**WHAT THE EXERCISE ASKS**
Exact copies of all the lines below are required.

**Records drawn from a dataset**
3-oxosteroid 1-dehydrogenase
EC 1.3.99.4
Class: Oxidoreductases > Acting on the CH-CH group of donors > With unknown physiological acceptors
Systematic name: 3-oxosteroid:acceptor Delta1-oxidoreductase
Also called: 3-oxosteroid Delta1-dehydrogenase; Delta1-dehydrogenase; 3-ketosteroid-1-en-dehydrogenase; 3-ketosteroid-Delta1-dehydrogenase; 1-ene-dehydrogenase; 3-oxosteroid:(2,6-dichlorphenolindophenol) Delta1-oxidoreductase; 4-en-3-oxosteroid:(acceptor)-1-en-oxido-reductase; Delta1-steroid reductase; 3-oxosteroid:(acceptor) Delta1-oxidoreductase

[Reaction]
* a 3-oxosteroid + acceptor = a 3-oxo-Delta1-steroid + reduced acceptor

[Reactions in KEGG]
* 3-Oxosteroid + Acceptor <=> 3-Oxo-Delta1-steroid + Reduced acceptor (R03748)
* Androstenedione + Acceptor <=> Androsta-1,4-diene-3,17-dione + Reduced acceptor (R09884)

[Substrates]
* 3-oxosteroid; acceptor

[Products]
* 3-oxo-Delta1-steroid; reduced acceptor

[Pathways]
* Steroid degradation (map00984)
* Metabolic pathways (map01100)
* Microbial metabolism in diverse environments (map01120)

[Orthologs]
* 3-oxosteroid 1-dehydrogenase (kstD, K05898)

[History]
* EC 1.3.99.4 created 1965

[References]
* LEVY HR and TALALAY P. Bacterial oxidation of steroids. II. Studies on the enzymatic mechanism of ring A dehydrogenation. J Biol Chem 234:2014-21 (1959) PMID:13673006
Removing carbon catabolite repression in Parageobacillus thermoglucosidasius DSM 2542
Removing carbon catabolite repression in Parageobacillus thermoglucosidasius DSM 2542. Jinghui Liang, et al. Front Microbiol. 2022;13:985465. PMC9631020, F10

Signal transduction pathway of carbon catabolite repression (CCR) and methylglyoxal pathway in Bacillus subtilis (Görke and Stülke, ; Fujita, ; Landmann et al., ). HPr, phosphocarrier protein; Crh, catabolite repression HPr; CcpA, carbon catabolite protein A; HPrK, HPr kinase; MgsA, methylglyoxal synthase; GAP, glyceraldehyde-3-phosphate; DHAP, dihydroxyacetone phosphate; EI, Enzyme I; EII, Enzyme II; PEP, phosphoenolpyruvate; Glu-6-P, glucose-6-phosphate; FBP, fructose-1,6-bisphosphate; Acetyl-CoA, acetyl-coenzyme A; TCA, tricarboxylic acid cycle; cre, catabolite-response element.
MNXR166184: arsenate reductase (glutathione/glutaredoxin)

Reaction: [glutaredoxin]-dithiol + arsenate + glutathione = glutathionyl-S-S-[glutaredoxin] + arsenite + H2O
Not balanced or not checked.
Compounds:
- [glutaredoxin]-dithiol (MNXM1090218; rheaG:10729)
- arsenate (MNXM1137656; chebi:48597), HAsO4, charge -2, SMILES [H]O[As](=O)([O-])[O-]
- glutathione (MNXM490899; chebi:57925), C10H16N3O6S, charge -1, SMILES [NH3+][C@@H](CCC(=O)N[C@@H](CS)C(=O)NCC(=O)[O-])C(=O)[O-]
- glutathionyl-S-S-[glutaredoxin] (MNXM1563290; rheaG:17668)
- arsenite (MNXM739272; chebi:29242), H2AsO3, charge -1, SMILES [H]O[As]([O-])O[H]
- H2O (WATER; mnx:WATER), H2O, charge 0, SMILES [H]O[H]
EC numbers: 1.20.4.1 (arsenate reductase (glutathione/glutaredoxin))

The same reaction in each source database:
- Rhea 22016: [glutaredoxin]-dithiol + arsenate + glutathione + H(+) = glutathionyl-S-S-[glutaredoxin] + arsenite + H2O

**TASK RESPONSE**
3-oxosteroid 1-dehydrogenase
EC 1.3.99.4
Class: Oxidoreductases > Acting on the CH-CH group of donors > With unknown physiological acceptors
Systematic name: 3-oxosteroid:acceptor Delta1-oxidoreductase
Also called: 3-oxosteroid Delta1-dehydrogenase; Delta1-dehydrogenase; 3-ketosteroid-1-en-dehydrogenase; 3-ketosteroid-Delta1-dehydrogenase; 1-ene-dehydrogenase; 3-oxosteroid:(2,6-dichlorphenolindophenol) Delta1-oxidoreductase; 4-en-3-oxosteroid:(acceptor)-1-en-oxido-reductase; Delta1-steroid reductase; 3-oxosteroid:(acceptor) Delta1-oxidoreductase

[Reaction]
* a 3-oxosteroid + acceptor = a 3-oxo-Delta1-steroid + reduced acceptor

[Reactions in KEGG]
* 3-Oxosteroid + Acceptor <=> 3-Oxo-Delta1-steroid + Reduced acceptor (R03748)
* Androstenedione + Acceptor <=> Androsta-1,4-diene-3,17-dione + Reduced acceptor (R09884)

[Substrates]
* 3-oxosteroid; acceptor

[Products]
* 3-oxo-Delta1-steroid; reduced acceptor

[Pathways]
* Steroid degradation (map00984)
* Metabolic pathways (map01100)
* Microbial metabolism in diverse environments (map01120)

[Orthologs]
* 3-oxosteroid 1-dehydrogenase (kstD, K05898)

[History]
* EC 1.3.99.4 created 1965

[References]
* LEVY HR and TALALAY P. Bacterial oxidation of steroids. II. Studies on the enzymatic mechanism of ring A dehydrogenation. J Biol Chem 234:2014-21 (1959) PMID:13673006
Removing carbon catabolite repression in Parageobacillus thermoglucosidasius DSM 2542
Removing carbon catabolite repression in Parageobacillus thermoglucosidasius DSM 2542. Jinghui Liang, et al. Front Microbiol. 2022;13:985465. PMC9631020, F10

Signal transduction pathway of carbon catabolite repression (CCR) and methylglyoxal pathway in Bacillus subtilis (Görke and Stülke, ; Fujita, ; Landmann et al., ). HPr, phosphocarrier protein; Crh, catabolite repression HPr; CcpA, carbon catabolite protein A; HPrK, HPr kinase; MgsA, methylglyoxal synthase; GAP, glyceraldehyde-3-phosphate; DHAP, dihydroxyacetone phosphate; EI, Enzyme I; EII, Enzyme II; PEP, phosphoenolpyruvate; Glu-6-P, glucose-6-phosphate; FBP, fructose-1,6-bisphosphate; Acetyl-CoA, acetyl-coenzyme A; TCA, tricarboxylic acid cycle; cre, catabolite-response element.
MNXR166184: arsenate reductase (glutathione/glutaredoxin)

Reaction: [glutaredoxin]-dithiol + arsenate + glutathione = glutathionyl-S-S-[glutaredoxin] + arsenite + H2O
Not balanced or not checked.
Compounds:
- [glutaredoxin]-dithiol (MNXM1090218; rheaG:10729)
- arsenate (MNXM1137656; chebi:48597), HAsO4, charge -2, SMILES [H]O[As](=O)([O-])[O-]
- glutathione (MNXM490899; chebi:57925), C10H16N3O6S, charge -1, SMILES [NH3+][C@@H](CCC(=O)N[C@@H](CS)C(=O)NCC(=O)[O-])C(=O)[O-]
- glutathionyl-S-S-[glutaredoxin] (MNXM1563290; rheaG:17668)
- arsenite (MNXM739272; chebi:29242), H2AsO3, charge -1, SMILES [H]O[As]([O-])O[H]
- H2O (WATER; mnx:WATER), H2O, charge 0, SMILES [H]O[H]
EC numbers: 1.20.4.1 (arsenate reductase (glutathione/glutaredoxin))

The same reaction in each source database:
- Rhea 22016: [glutaredoxin]-dithiol + arsenate + glutathione + H(+) = glutathionyl-S-S-[glutaredoxin] + arsenite + H2O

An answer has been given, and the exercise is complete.